Survey Data

Reg No

32401411


Rating

Regional


Categories of Special Interest

Architectural, Artistic, Social


Original Use

Church/chapel


In Use As

Church/chapel


Date

1840 - 1845


Coordinates

162473, 336140


Date Recorded

08/09/2004


Date Updated

--/--/--


Description

Detached four-bay single-cell stone Church of Ireland church, built 1843. Four-bay nave, single-bay chancel to east, single-bay gable-fronted entrance porch to south side of nave, single-bay gable-fronted vestry to north-east, two-bay pitched-roof extension to north-west c. 2000. Pitched slate roof with fish-scale banding, clay crested ridge tiles, dressed limestone verge copings with pedimented kneelers, dressed limestone bell-cote to east end of nave, square stone ventilator to west end of nave, half-round cast-iron gutters on projecting eaves course on angular corbels. Squared and coursed limestone walling, ashlar limestone quoins, staged buttresses to nave, clasping buttresses to east end of chancel, plinth with moulded string. Pointed-arch window openings, tooled and chamfered ashlar limestone dressings, hood moulds, geometrical tracery, diamond-paned lights, stained glass leaded lights. Pointed-arch door opening to entrance porch, tooled and chamfered ashlar limestone dressings, hood mould, painted vertically-sheeted timber door, limestone steps.
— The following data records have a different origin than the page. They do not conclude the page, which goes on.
Organism: Arabidopsis thaliana
Source: MapMan bin assignment (PLAZA 5.0)

Genes assigned to this bin (1):
- AT2G05830 (NagB/RpiA/CoA transferase-like superfamily protein)

MapMan bin: Amino acid metabolism > biosynthesis > aspartate family > aspartate-derived amino acids > methionine > salvage pathway > methylthioribose-1-phosphate isomerase (MTI)
Identifier: 4.1.2.2.6.4.3
Parent terms: is a Amino acid metabolism > biosynthesis > aspartate family > aspartate-derived amino acids > methionine > salvage pathway
Organism: Rattus norvegicus (translated from human by orthology)

Regulation collected from pathway and interaction resources:
A0A0G2K8Y1 acts on [this gene product] [PhosphoPoint, SPIKE; PMID 14743216, 17145710]
A6IH00 acts on [this gene product] [PhosphoPoint, SPIKE; PMID 14743216, 17145710]
Map3k1 acts on [this gene product] [PhosphoPoint, SPIKE; PMID 14743216, 17145710]
Myc (Myc proto-oncogene protein) induces transcription of [this gene product] [TFactS; PMID 11085504]
Pgr induces transcription of [this gene product] [ExTRI, NTNU.Curated; PMID 23644154]
Binding partners, no direction known: A6JL77 [HINT, IntAct; PMID 30955883, 31253771, 33836586, 35271311, 35449234, 36493755, 37193829, 37852256, 38307855, 30021884, 32814053]

Target: Cct6a
Identifier: F7ELS2
One subsystem of 158841.3 (emmamglass/ProbioticsAndWomensHealth), a genome-scale metabolic model of Leminorella richardii: 22 reactions and 53 genes.
The model file names no subsystems; reactions are grouped by the subsystem or pathway that their identifiers have in BiGG, VMH, KEGG or MetaCyc.

- 2-Keto-3-deoxy-6-phosphogluconate <-> Glyceraldehyde3-phosphate + Pyruvate in the cytosol. 2-Dehydro-3-Deoxy-D-Gluconate-6-Phosphate D-Glyceraldehyde-3-Phosphate-Lyase (EC 4.1.2.-, 4.1.2.14), encoded by lri:NCTC12151_00742 or lri:NCTC12151_01978 or str:Sterm_0677.
- D-Xylulose5-phosphate + alpha-D-Ribose 5-phosphate <-> Sedoheptulose7-phosphate + Glyceraldehyde3-phosphate in the cytosol. Transketolase (EC 2.2.1.1), encoded by lri:NCTC12151_00259 or lri:NCTC12151_02849 or apv:Apar_0129 or lri:NCTC12151_00258 or lri:NCTC12151_00534.
- D-Xylulose5-phosphate + D-Erythrose4-phosphate <-> 6-O-phosphonato-beta-D-fructofuranose + Glyceraldehyde3-phosphate in the cytosol. D-Fructose 6-phosphate:D-glyceraldehyde-3-phosphate glycolaldehyde transferase (EC 2.2.1.1), encoded by lri:NCTC12151_00259 or lri:NCTC12151_02849 or apv:Apar_0129 or lri:NCTC12151_00258 or lri:NCTC12151_00534.
- Glyceraldehyde3-phosphate + Sedoheptulose7-phosphate <-> D-fructose-6-phosphate + D-Erythrose4-phosphate in the cytosol. Transaldolase (EC 2.2.1.2), encoded by lri:NCTC12151_02848 or lri:NCTC12151_02682.
- deoxyribose-5-phosphate <-> Acetaldehyde + Glyceraldehyde3-phosphate in the cytosol. 2-Deoxy-D-Ribose-5-Phosphate Acetaldehyde-Lyase (D-Glyceraldehyde-3-Phosphate-Forming) (EC 4.1.2.4), encoded by tid:Thein_0176 or lri:NCTC12151_02565 or lri:NCTC12151_00905.
- GLCN + ATP <-> 6-Phospho-D-gluconate + ADP + H+ in the cytosol. Gluconokinase (EC 2.7.1.12), encoded by lri:NCTC12151_00747 or lri:NCTC12151_03554 or lri:NCTC12151_03550.
- NADP + 6-Phospho-D-gluconate <-> NADPH + CO2 + D-Ribulose5-phosphate in the cytosol. Phosphogluconate Dehydrogenase (Decarboxylating) (EC 1.1.1.351, 1.1.1.44), encoded by lri:NCTC12151_01338 or snu:SPNA45_01674 or mkr:MKOR_00050.
- ribose-5-phosphate <-> D-Ribulose5-phosphate in the cytosol. 5-phosphoribose isomerase (EC 5.3.1.6), encoded by lri:NCTC12151_02847 or lri:NCTC12151_00545 or pcay:FRD00_24375 or izh:FEM41_00865 or twi:Thewi_0157.
- D-Ribulose5-phosphate <-> D-Xylulose5-phosphate in the cytosol. Erythrose-4-Phosphate Epimerase (EC 5.1.3.1), encoded by lri:NCTC12151_00271.
- 6-Phospho-D-gluconate -> H2O + 2-Dehydro-3-deoxy-D-galactonate 6-phosphate in the cytosol. 6-Phospho-D-gluconate hydro-lyase(2-dehydro-3-deoxy-6-phospho-D-gluconate-forming) (EC 4.2.1.12), encoded by lri:NCTC12151_03548.
- ATP + 2-keto-3-deoxygluconate <-> ADP + H+ + 2-Dehydro-3-deoxy-D-galactonate 6-phosphate in the cytosol. ATP:2-dehydro-3-deoxy-D-gluconate 6-phosphotransferase (EC 2.7.1.45), encoded by llp:GH975_03455 or lri:NCTC12151_00173.
- H2O + 6-phospho-D-glucono-1-5-lactone <-> H+ + 6-Phospho-D-gluconate in the cytosol. 6-Phosphogluconolactonase (EC 3.1.1.31), encoded by lri:NCTC12151_01979.
- D-Glyceraldehyde + H2O + Oxidizedferredoxin <-> Glycerate + 3 H+ + Reducedferredoxin in the cytosol. glyceraldehyde ferredoxin oxidoreductase (EC 1.2.7.5), encoded by gpa:GPA_25520.
- ATP + Glycerate <-> ADP + H+ + 2-Phospho-D-glycerate in the cytosol. ATP:(R)-glycerate 2-phosphotransferase (EC 2.7.1.-, 2.7.1.165, 2.7.1.31), encoded by lri:NCTC12151_02738 or lri:NCTC12151_02554 or lri:NCTC12151_03009 or kpv:KPNIH29_13230.
- D-Ribose + ATP <-> ADP + H+ + ribose-5-phosphate in the cytosol. Ribokinase (EC 2.7.1.15), encoded by sera:Ser39006_000710 or lri:NCTC12151_03151 or rle:pRL120009 or mbj:KQ51_01759 or phau:PH4a_17015 or svi:Svir_18020 or orb:IPMB12_04020 or dzc:W909_18640 or vga:BSQ33_03655 or ecg:E2348C_0066.
- ATP + ribose-5-phosphate <-> AMP + H+ + PRPP in the cytosol. 5-phosphoribose pyrophosphorylase (EC 2.7.6.1), encoded by lri:NCTC12151_02043.
- Ribose 1-phosphate <-> alpha-D-Ribose 5-phosphate in the cytosol. Phosphoglucomutase (EC 5.4.2.2, 5.4.2.7), encoded by lri:NCTC12151_02569 or stur:STURON_00823 or lri:NCTC12151_02203.
- deoxyribose-1-phosphate <-> deoxyribose-5-phosphate in the cytosol. 2-Deoxy-D-ribose 1-phosphate 1,5-phosphomutase (EC 5.4.2.7), encoded by lri:NCTC12151_02569.
- ADP + H+ + deoxyribose-5-phosphate <-> Thyminose + ATP in the cytosol. Deoxyribokinase (EC 2.7.1.15), encoded by sera:Ser39006_000710 or lri:NCTC12151_03151 or rle:pRL120009 or mbj:KQ51_01759 or phau:PH4a_17015 or svi:Svir_18020 or orb:IPMB12_04020 or dzc:W909_18640 or vga:BSQ33_03655 or ecg:E2348C_0066.
- NADP + beta-D-Glucose 6-phosphate <-> 6-phospho-D-glucono-1-5-lactone + NADPH + H+ in the cytosol. 6-phosphoglucose dehydrogenase (EC 1.1.1.49), encoded by lri:NCTC12151_01980 or pfq:QQ39_09960.
- FAD + GLCN <-> 2-Dehydro-D-gluconate + FADH2 in the cytosol. D-Gluconate:(acceptor) 2-oxidoreductase (EC 1.1.99.3), encoded by lri:NCTC12151_00131 or lri:NCTC12151_00132.
- NADP + GLCN <-> 2-Dehydro-D-gluconate + NADPH + H+ in the cytosol. D-Gluconate:Nadp+ 2-Oxidoreductase (EC 1.1.1.215), encoded by lri:NCTC12151_00016.

Genes: lri:NCTC12151_00742, lri:NCTC12151_01978, str:Sterm_0677, lri:NCTC12151_00259, lri:NCTC12151_02849, apv:Apar_0129, lri:NCTC12151_00258, lri:NCTC12151_00534, lri:NCTC12151_02847, lri:NCTC12151_00545, pcay:FRD00_24375, izh:FEM41_00865, twi:Thewi_0157, lri:NCTC12151_02848, lri:NCTC12151_02682, tid:Thein_0176, lri:NCTC12151_02565, lri:NCTC12151_00905, lri:NCTC12151_00747, lri:NCTC12151_03554, lri:NCTC12151_03550, gpa:GPA_25520, llp:GH975_03455, lri:NCTC12151_00173, sera:Ser39006_000710, lri:NCTC12151_03151, rle:pRL120009, mbj:KQ51_01759, phau:PH4a_17015, svi:Svir_18020, orb:IPMB12_04020, dzc:W909_18640, vga:BSQ33_03655, ecg:E2348C_0066, lri:NCTC12151_02738, lri:NCTC12151_02554, lri:NCTC12151_03009, kpv:KPNIH29_13230, lri:NCTC12151_01338, snu:SPNA45_01674, mkr:MKOR_00050, lri:NCTC12151_02569, stur:STURON_00823, lri:NCTC12151_02203, lri:NCTC12151_01980, pfq:QQ39_09960, lri:NCTC12151_00131, lri:NCTC12151_00132, lri:NCTC12151_00271, lri:NCTC12151_03548, lri:NCTC12151_00016, lri:NCTC12151_01979, lri:NCTC12151_02043

Subsystem: Pentose phosphate pathway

Set back from road in burial ground with variety of cut-stone grave markers c. 1840 - 2000, some with decorative cast-iron railings, lawns, gravel paths, rubble stone boundary walls with crenellated copings, entrance gateway to south with rusticated limestone piers and wrought-iron gate.

Appraisal

This attractive church building, possibly designed by Sir John Benson, displays a high degree of craftsmanship and technical skill in its design and masonry construction and retains a large amount of original or early fabric, including particularly fine tracery windows with stained glass detailing. Burial plots in the graveyard retain a variety of cast-iron railings of artistic interest. The church makes an attractive grouping with the rectory to the east forming a distinctive architectural feature backing onto the main Sligo-Strandhill Road.